> **Dataset**
——————
LPS lipid A biosynthesis in Cryobacterium algoritolerans

Class: Bacterial outer membrane biogenesis. Proteins placed by automatic annotation (unreviewed entries).

Member: UDP-N-acetylglucosamine diphosphorylase (EC 2.7.7.23); glucosamine-1-phosphate N-acetyltransferase (EC 2.3.1.157). Genes: glmU (E3O19_10645, A0A4R8WR14)
  N-acetyl-alpha-D-glucosamine 1-phosphate + UTP + H(+) = UDP-N-acetyl-alpha-D-glucosamine + diphosphate [RHEA:13509]
  alpha-D-glucosamine 1-phosphate + acetyl-CoA = N-acetyl-alpha-D-glucosamine 1-phosphate + CoA + H(+) [RHEA:13725]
——————
> **What to work on**
Which lines run from the one containing "N-acetyl-alpha-D-glucosamine 1-phosphate + UTP" to the end of the entries above? Print them exactly, both ends included, and nothing else.

> **Final answer**
  N-acetyl-alpha-D-glucosamine 1-phosphate + UTP + H(+) = UDP-N-acetyl-alpha-D-glucosamine + diphosphate [RHEA:13509]
  alpha-D-glucosamine 1-phosphate + acetyl-CoA = N-acetyl-alpha-D-glucosamine 1-phosphate + CoA + H(+) [RHEA:13725]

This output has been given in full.